Reinräume mit prozessoptimierter energieeffizienter Regelung
Ein seit Jahren boomender Bereich der Spritzgießtechnik ist die Fertigung unter reinen oder reinsten Umgebungsbedingungen. Dieser Trend ermöglichte unter anderem die Herstellung von Life-Science-Produkten bei denen auf eine anschließende Sterilisation verzichtet oder die Sterilisation in reduzierter Form angewendet werden kann.
Für Kunststoffe ist dies aufgrund Ihrer Anfälligkeit gegenüber den gängigen Sterilisationsverfahren ein notwendiger Entwicklungsschritt. Jedoch stellt die Produktion unter Reinraumbedingungen, neben der Maschinentechnik, einen erheblichen Faktor auf den Gesamtenergieverbrauch einer Anlage dar. Laut dem Gesamtverband Kunststoffverarbeitende Industrie e.V. werden pro Jahr insgesamt 2,5 Mio. Tonnen Kunststoff im Spritzgießverfahren verarbeitet und hierbei entfällt ein Anteil von aktuell geschätzten 250.000 Tonnen auf medizinische Produkte.
Allein für die Produktion von medizinischen Produkten sind somit 100 Mio. kWh pro Jahr notwendig. Bereits eine Reduzierung dieses Energiebedarfs um 5% könnte den Jahresstromverbrauch von 1.430 Haushalten einsparen. Aus obigen Punkten entsteht die Forderung nach einer energieeffizienteren Reinraumtechnik für die Spritzgießtechnik, um im internationalen Wettbewerb weiterhin konkurrenzfähig zu bleiben.
Ziel des Projektes ReProEff ist die Entwicklung einer energieeffizienten Reinraumversuchsanlage mittels lokalen produktbezogenen Parametern. Die Parameter sollen mit Hilfe von Partikelzählern an ausgewählten Standorten und einer prozessintegrierten optischen Reinheitsklassifizierung der Bauteiloberfläche des Kunststoffformteils ermittelt werden. Der Stromverbrauch der Reinraumklimaanlage soll über ein zentrales Monitoringsystem erfasst, visualisiert und optimiert werden.

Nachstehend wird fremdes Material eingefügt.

Organism: Homo sapiens
Source: Human Phenotype Ontology gene annotations
Further genes annotated only to more specific terms: 421

Genes with this phenotype in their diseases (6):
- AIP (AHR interacting HSP90 co-chaperone): Acromegaly (ORPHA:963, occasional)
- COL1A1 (collagen type I alpha 1 chain): Classical Ehlers-Danlos syndrome (ORPHA:287, occasional)
- COL5A1 (collagen type V alpha 1 chain): Classical Ehlers-Danlos syndrome (ORPHA:287, occasional)
- COL5A2 (collagen type V alpha 2 chain): Classical Ehlers-Danlos syndrome (ORPHA:287, occasional)
- GPR101 (G protein-coupled receptor 101): Acromegaly (ORPHA:963, occasional)
- PLXND1 (plexin D1): Common arterial trunk (ORPHA:3384, very frequent)

Phenotype: Abnormal heart valve physiology
Any functional abnormality of a cardiac valve.
Identifier: HP:0031653
Parent terms: is a Abnormal cardiovascular system physiology
Child terms with annotated genes: Abnormal atrioventricular valve physiology (231); Abnormal aortic valve physiology (193); Abnormal pulmonary valve physiology (181)
Sturge-Weber syndrome
Mus musculus, Alliance of Genome Resources disease annotations

A vascular disease characterized by intracranial vascular anomaly, leptomeningeal angiomatosis, facial cutaneous vascular malformations, and glaucoma that has material basis in somatic mutation in the GNAQ gene on chromosome 9q21.2.

Identifier: DOID:0111563
Synonyms: angiomatosis oculoorbital-thalamic syndrome; encephalofacial angiomatosis; encephalofacial hemangiomatosis syndrome; encephalotrigeminal angiomatosis; fourth phacomatosis; leptomeningeal angiomatosis
Parent terms: is a hemangioma; is a Neurocutaneous Syndromes; is a Angiomatosis
Evidence codes: IEA electronic annotation

Associated genes (4):
- Fn1 (fibronectin 1): marker via orthology, IEA based on FN1 (Hsa)
- Gnaq (guanine nucleotide binding protein, alpha q polypeptide): implicated via orthology, IEA based on GNAQ (Hsa)
- Mmp2 (matrix metallopeptidase 2): marker via orthology, IEA based on MMP2 (Hsa)
- Mmp9 (matrix metallopeptidase 9): marker via orthology, IEA based on MMP9 (Hsa)
Variola virus glutaredoxin (gene: Q2L)
Homo sapiens, Enrichr library Virus-Host PPI P-HIPSTer 2020

Set type: human proteins that interact, or are predicted to interact, with a virus or viral protein
Resource: http://phipster.org/

Genes (9):
- AHCY (adenosylhomocysteinase)
- GLRX (glutaredoxin)
- GRB2 (growth factor receptor bound protein 2)
- SRC (SRC proto-oncogene, non-receptor tyrosine kinase)
- STAT1 (signal transducer and activator of transcription 1)
- STAT3 (signal transducer and activator of transcription 3)
- SUMO2 (small ubiquitin like modifier 2)
- VARS1 (valyl-tRNA synthetase 1)
- VCP (valosin containing protein)
Gene list: Magnesium Ion Homeostasis (GO:0010960)
Species: Homo sapiens
Database: Enrichr library GO Biological Process 2026
Set type: genes annotated to a Gene Ontology biological process
Resource: http://www.geneontology.org/

Genes (9):
ANK3, CNNM1, CNNM2, CNNM3, CNNM4, KCNA1, SLC41A1, TMEM94, TRPM7
cellular response to retinoic acid (GO:0071300)
Danio rerio, FishEnrichr library GO Biological Process GeneRIF

Set type: genes linked to the term through PubMed papers that mention both

Genes (11):
- irf10 (interferon regulatory factor 10)
- ifnphi1 (interferon phi 1)
- tbk1 (TANK-binding kinase 1)
- opn1lw2 (opsin 1 (cone pigments), long-wave-sensitive, 2)
- notch1a (notch receptor 1a)
- myd88 (MYD88 innate immune signal transduction adaptor)
- stat6 (signal transducer and activator of transcription 6, interleukin-4 induced)
- opn1lw1 (opsin 1 (cone pigments), long-wave-sensitive, 1)
- mecom (MDS1 and EVI1 complex locus)
- rigi (RNA sensor RIG-I)
- irf3 (interferon regulatory factor 3)
Transcription factor: MEF2C (myocyte enhancer factor 2C)
Species: Homo sapiens
Database: TransmiR v3, ChIP-seq

Level 1: binding at a predicted promoter (207):
hsa-mir-10395 hsa-mir-10396a hsa-mir-10396b hsa-mir-10398 hsa-mir-10401 hsa-mir-107 hsa-mir-1181 hsa-mir-1204 hsa-mir-1206 hsa-mir-1207 hsa-mir-12119 hsa-mir-12136 hsa-mir-1234 hsa-mir-1244-2 hsa-mir-1249 hsa-mir-1282 hsa-mir-1284 hsa-mir-1296 hsa-mir-1302-10 hsa-mir-1302-3 hsa-mir-1343 hsa-mir-141 hsa-mir-146a hsa-mir-146b hsa-mir-151a
hsa-mir-153-2 hsa-mir-15a hsa-mir-16-1 hsa-mir-1825 hsa-mir-191 hsa-mir-193b hsa-mir-1976 hsa-mir-200c hsa-mir-2115 hsa-mir-223 hsa-mir-23a hsa-mir-23b hsa-mir-24-1 hsa-mir-24-2 hsa-mir-27a hsa-mir-27b hsa-mir-3117 hsa-mir-3124 hsa-mir-3128 hsa-mir-3140 hsa-mir-3141 hsa-mir-3142 hsa-mir-3143 hsa-mir-3150b hsa-mir-3158-2
hsa-mir-3173 hsa-mir-3183 hsa-mir-3190 hsa-mir-3194 hsa-mir-320b-2 hsa-mir-33b hsa-mir-342 hsa-mir-3605 hsa-mir-3611 hsa-mir-3613 hsa-mir-3614 hsa-mir-3648-1 hsa-mir-3648-2 hsa-mir-3649 hsa-mir-3657 hsa-mir-365a hsa-mir-3686 hsa-mir-371b hsa-mir-3916 hsa-mir-3919 hsa-mir-3925 hsa-mir-3926-1 hsa-mir-3927 hsa-mir-3928 hsa-mir-3943
hsa-mir-3945 hsa-mir-422a hsa-mir-425 hsa-mir-4256 hsa-mir-4263 hsa-mir-4270 hsa-mir-4274 hsa-mir-4276 hsa-mir-4280 hsa-mir-4285 hsa-mir-4291 hsa-mir-4298 hsa-mir-4324 hsa-mir-4422 hsa-mir-4425 hsa-mir-4437 hsa-mir-4439 hsa-mir-4457 hsa-mir-4506 hsa-mir-4507 hsa-mir-4511 hsa-mir-4513 hsa-mir-4514 hsa-mir-4518 hsa-mir-4521
hsa-mir-4526 hsa-mir-4530 hsa-mir-4537 hsa-mir-4538 hsa-mir-4539 hsa-mir-4632 hsa-mir-4638 hsa-mir-4640 hsa-mir-4645 hsa-mir-4648 hsa-mir-4659b hsa-mir-4660 hsa-mir-4667 hsa-mir-4669 hsa-mir-4672 hsa-mir-4674 hsa-mir-4688 hsa-mir-4696 hsa-mir-4706 hsa-mir-4746 hsa-mir-4747 hsa-mir-4751 hsa-mir-4759 hsa-mir-4761 hsa-mir-4767
hsa-mir-4772 hsa-mir-4798 hsa-mir-4802 hsa-mir-5004 hsa-mir-5010 hsa-mir-5087 hsa-mir-5186 hsa-mir-5190 hsa-mir-5193 hsa-mir-5196 hsa-mir-548ae-2 hsa-mir-548at hsa-mir-548ay hsa-mir-548d-1 hsa-mir-548h-2 hsa-mir-548s hsa-mir-550b-1 hsa-mir-5572 hsa-mir-564 hsa-mir-5680 hsa-mir-5683 hsa-mir-5684 hsa-mir-5696 hsa-mir-5707 hsa-mir-5708
hsa-mir-584 hsa-mir-595 hsa-mir-603 hsa-mir-604 hsa-mir-6074 hsa-mir-6077 hsa-mir-6081 hsa-mir-612 hsa-mir-6124 hsa-mir-6132 hsa-mir-619 hsa-mir-621 hsa-mir-632 hsa-mir-646 hsa-mir-6501 hsa-mir-6508 hsa-mir-6514 hsa-mir-6515 hsa-mir-661 hsa-mir-6724-1 hsa-mir-6724-2 hsa-mir-6724-3 hsa-mir-6724-4 hsa-mir-6737 hsa-mir-6738
hsa-mir-6753 hsa-mir-6760 hsa-mir-6762 hsa-mir-6769b hsa-mir-6777 hsa-mir-6779 hsa-mir-6796 hsa-mir-6797 hsa-mir-6840 hsa-mir-6842 hsa-mir-6853 hsa-mir-6859-2 hsa-mir-6880 hsa-mir-7-1 hsa-mir-7-3 hsa-mir-7159 hsa-mir-759 hsa-mir-760 hsa-mir-7845 hsa-mir-7846 hsa-mir-7847 hsa-mir-7850 hsa-mir-7855 hsa-mir-8055 hsa-mir-8057
hsa-mir-8072 hsa-mir-8075 hsa-mir-8087 hsa-mir-9-3 hsa-mir-92b hsa-mir-938 hsa-mir-943

Level 2: binding at a promoter supported by high-throughput data (94):
hsa-mir-103a-1, hsa-mir-1205, hsa-mir-1236, hsa-mir-1278, hsa-mir-1288, hsa-mir-1914, hsa-mir-21, hsa-mir-2278, hsa-mir-2355, hsa-mir-29a, hsa-mir-29b-1, hsa-mir-30b, hsa-mir-30d, hsa-mir-3115, hsa-mir-3146, hsa-mir-3150a, hsa-mir-3153, hsa-mir-3157, hsa-mir-3177, hsa-mir-3179-1, hsa-mir-3179-4, hsa-mir-3610, hsa-mir-3654, hsa-mir-3655, hsa-mir-3662,
hsa-mir-4434, hsa-mir-4485, hsa-mir-4512, hsa-mir-4523, hsa-mir-4644, hsa-mir-4646, hsa-mir-4673, hsa-mir-4721, hsa-mir-4723, hsa-mir-4727, hsa-mir-4745, hsa-mir-4748, hsa-mir-4779, hsa-mir-4781, hsa-mir-5001, hsa-mir-5009, hsa-mir-5091, hsa-mir-5094, hsa-mir-5194, hsa-mir-548a-3, hsa-mir-548o-2, hsa-mir-558, hsa-mir-5695, hsa-mir-580, hsa-mir-591,
hsa-mir-593, hsa-mir-597, hsa-mir-599, hsa-mir-623, hsa-mir-625, hsa-mir-638, hsa-mir-641, hsa-mir-647, hsa-mir-6516, hsa-mir-664a, hsa-mir-6730, hsa-mir-6743, hsa-mir-6747, hsa-mir-6758, hsa-mir-6759, hsa-mir-6766, hsa-mir-6776, hsa-mir-6793, hsa-mir-6802, hsa-mir-6803, hsa-mir-6804, hsa-mir-6816, hsa-mir-6817, hsa-mir-6823, hsa-mir-6831,
hsa-mir-6835, hsa-mir-6844, hsa-mir-6847, hsa-mir-6848, hsa-mir-6849, hsa-mir-6850, hsa-mir-6859-3, hsa-mir-6878, hsa-mir-6889, hsa-mir-7111, hsa-mir-7160, hsa-mir-762, hsa-mir-7705, hsa-mir-7848, hsa-mir-8077, hsa-mir-875, hsa-mir-922, hsa-mir-937, hsa-mir-939
# postsynaptic cytosol (GO:0099524)

Organism: Mus musculus
Source: miEAA, GO Annotations indirect mature

microRNAs (123):
mmu-miR-30e-5p, mmu-miR-743b-5p, mmu-miR-466n-5p, mmu-miR-669f-3p, mmu-miR-329-3p, mmu-miR-18a-5p, mmu-miR-362-5p, mmu-miR-144-3p, mmu-miR-876-5p, mmu-miR-425-5p, mmu-miR-466a-5p, mmu-miR-449c-5p, mmu-miR-706, mmu-miR-1195, mmu-miR-449b, mmu-miR-466e-3p, mmu-miR-26a-5p, mmu-miR-466f-5p, mmu-miR-486a-5p, mmu-miR-466k, mmu-miR-687, mmu-miR-466j, mmu-miR-344e-3p, mmu-miR-1b-5p, mmu-miR-21a-5p,
mmu-miR-301b-3p, mmu-miR-374b-5p, mmu-miR-34c-5p, mmu-miR-669c-3p, mmu-miR-466m-5p, mmu-miR-149-5p, mmu-miR-466h-5p, mmu-miR-511-3p, mmu-miR-466l-5p, mmu-miR-34b-5p, mmu-miR-466q, mmu-miR-3473a, mmu-miR-494-3p, mmu-miR-340-5p, mmu-miR-34b-3p, mmu-miR-5125, mmu-miR-466i-3p, mmu-miR-466e-5p, mmu-miR-466p-3p, mmu-miR-124-3p, mmu-miR-466p-5p, mmu-miR-3084-3p, mmu-miR-7a-5p, mmu-miR-324-3p, mmu-miR-466d-3p,
mmu-miR-466f-3p, mmu-miR-666-3p, mmu-miR-129-5p, mmu-miR-1897-5p, mmu-miR-152-3p, mmu-miR-804, mmu-miR-34a-5p, mmu-miR-467g, mmu-miR-24-3p, mmu-miR-758-3p, mmu-miR-17-5p, mmu-miR-223-3p, mmu-miR-362-3p, mmu-miR-466a-3p, mmu-miR-217-5p, mmu-let-7b-5p, mmu-miR-3089-5p, mmu-miR-19a-3p, mmu-miR-541-5p, mmu-miR-466c-3p, mmu-miR-449a-5p, mmu-miR-9-5p, mmu-miR-1198-5p, mmu-miR-136-5p, mmu-miR-7b-5p,
mmu-miR-15a-5p, mmu-miR-370-3p, mmu-miR-297b-3p, mmu-miR-369-3p, mmu-miR-5101, mmu-miR-669m-5p, mmu-miR-568, mmu-miR-5107-5p, mmu-miR-467f, mmu-miR-148a-3p, mmu-miR-20a-5p, mmu-miR-1187, mmu-miR-466d-5p, mmu-miR-214-3p, mmu-miR-5135, mmu-miR-19b-3p, mmu-miR-883a-5p, mmu-miR-1943-5p, mmu-miR-205-5p, mmu-miR-146a-5p, mmu-miR-365-3p, mmu-miR-216a-5p, mmu-miR-709, mmu-miR-181a-5p, mmu-miR-410-3p,
mmu-miR-184-3p, mmu-miR-188-5p, mmu-miR-99b-5p, mmu-miR-301a-3p, mmu-miR-23a-5p, mmu-miR-146b-5p, mmu-miR-344d-3p, mmu-miR-466b-3p, mmu-miR-199a-3p, mmu-miR-1199-5p, mmu-miR-466i-5p, mmu-miR-148b-3p, mmu-miR-26b-5p, mmu-miR-696, mmu-miR-669m-3p, mmu-miR-298-5p, mmu-miR-665-3p, mmu-miR-335-3p, mmu-miR-466m-3p, mmu-miR-190a-5p, mmu-miR-499-5p, mmu-miR-466o-3p, mmu-miR-1958
SPAG17 WDR5 RPS21 ATP12A CCDC13 LINC02381 CREM KGD4 ANKRD23 LINC02014 WDR48 OR5BR1P PIGL ENSG00000279584 SERGEF STX5 LINC02583 DNMBP AKIRIN1 ENSG00000278013 RUFY1 AC068205.1 DNASE1 MIR22HG GRIFIN
PDGFA-DT ENSG00000231034 RNU2-63P LOC124904917 AC025262.1 ZNF441 BTN3A2 IPO9 ENSG00000264029 GOLT1A KCTD18 ENSG00000260170 FRS2 AC021016.3 CAND1 PDK4 JPX NCKIPSD GRHL1 SMC1B ELOBP3 PRKCI THBS3-AS1 ENSG00000231424 DMRT2
NFASC ENSG00000279348 ENSG00000253683 NOSIP CENPC ENSG00000268107 CHP1 ENSG00000261431 SNHG26 SMLR1 NR2F6 SPX ENSG00000228274 KTN1 TELO2 SATB1 ENSG00000272277 BORCS8 TSC22D3 RUVBL1 SVOP PRKCH OR7E2P AGBL1 ARID4A
HK2-DT ENSG00000278918 TMEM147 NKAIN1 ATP5F1B ENSG00000259380 EML2 UNC13A RNA5SP393 RRP36 MST1L PCBP3 CSNK1G1 M6PR VSNL1 RAB43 ENSG00000254286 SLC71A2 SMTNL2 H4C16 GOT1 SRP14-DT AC074050.2 MAP2K3 LENG8
ENSG00000237655 ENSG00000254762 GNPAT YWHAE NUP58 SMIM14 LAP3 ENSG00000176700 HS6ST1 TMEM129 JRKL SSPN-AS1 USP25 MAP3K13 CREBL2 TXLNA TRIM31-AS1 COX6A1 FOXQ1 ENSG00000223725 GVQW3 AGTPBP1 GATB MPZL3 ENSG00000228056
ADH1C AL645608.2 AC012508.1 LINC02537 SLC6A4 ROR2 ALK FAM227A ZNF564 UGT2A3 PI4K2B SNAP47 ENSA ZNF213 AC005586.2 VAV2 NAP1L3 ANKEF1 RNU1-5P ENTPD5 SLCO5A1-AS1 LRP8 ARPC4 LINC02055 ZNF423
LOC101927131 ENSG00000203546 ENSG00000259425 NCAPG2 PRORSD1P ZNRF2 EPS8L1 LNCMB1 PSPC1 CAMSAP1 CDH13 ENSG00000214145 SLC6A9 ABCB9 AHSA1 WDR19 H2AC17 MINDY4B AVPI1 LINC01586 MIR4673 PKM PRMT2IP RUMY2 SNORA21
CLYBL-AS1 IDUA CDC25C H2BC27P RN7SL630P SNORD43 C12orf75 CLDN7 BEND6 ENSG00000233108 PSMG2 AGRN NONO PLEKHF1 SALL4 ARHGEF1 PGAM1P5 DCUN1D4 RPL38 BTG4 ZNF26 AC004832.4 KLHL5 FANCL ZBTB5
RCC1 MIR3147 ZNF496 MAP4K3-DT ACP6 RRP15 AC107373.2 LOC124904880 PHB2 VPS26B KHDRBS1 ENSG00000237882 CTXN3 ENSG00000244490 ISL1-DT CTB-30L5.1 CBR3-AS1 MRPS31P5 SEMA4B EFR3A TSPYL4 AC084018.1 IRGQ BLOC1S4 PRSS3P1
KCNJ16 ASCC3 NIPSNAP3A FENDRR PCNA HIST1H3B RNU6-992P MMP16 LINC01844 C3orf38 TBCK ZNF829 MUC15 EPS15 SLC30A6 MAP4 AC023300.1 MPI AL050343.2 RABGGTB GIPC1 MADD-AS1 BTNL8 HMGN3 CCDC159
MXI1 ENSG00000280093 ENSG00000232046 ENSG00000246889 ZNF658 ECHDC1 RNU6-435P AC000372.1 RAP2A ENSG00000258311 INF2 PDE8A ZNF778-DT AL596094.1 AL137060.3 RNF32-DT TAF15 CEP131 MRPS17 ENSG00000261487 CNOT6L ZNF611 AL049794.2 EARS2 ENSG00000269026
GPR107 INSC SLX9 ZNF189 POMGNT1 C2CD4A PLXDC1 HDAC8 SHISAL2A DCLK2 CDHR3 BATF PSMA2 ARHGEF26-AS1 FAF2 ADH1B HSP90B1 ERI1 DHCR7 RNU6-1031P ENSG00000283390 IQCC CPLANE1 MBNL1 MAPRE2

Für einen optimalen Aufbau der Reinraumversuchsanlage und die Entwicklung von entsprechenden Datenbanken soll der Einfluss des Spritzgießmaschinen-, Automations-, Maschinenanbindungs- und Materialtrocknungskonzeptes sowie der Spritzgießmaschinenparameter auf den Energieverbrauch des Reinraumes und die Produktreinheit herausgearbeitet und Verbesserungsvorschläge abgeleitet werden. Es soll auch ein energieeffizienter Regelkreis zwischen den produktbezogenen Parametern und der Klimaanlage des Reinraumes bzw. den einzelnen Laminar-Flow-Modulen an der Versuchsanlage der Hochschule Rosenheim aufgebaut werden.
Die Herausforderung des Projektes besteht in der Vernetzung der verschiedenen Anlagenkomponenten sowie der Integration der Prozessparameter in den zu entwickelnden Regelkreis. Dadurch wird ein energieeffizienter Betrieb des Reinraumes mit produktnahen Reinraumbedingungen ermöglicht. Die Einhaltung der Richtlinien und Normen erschweren eine Energieminimierung und es sollen mit diesem Projekt die Grundlagen für ein Umdenken bzw. Erweiterungen in den Normen angestoßen werden.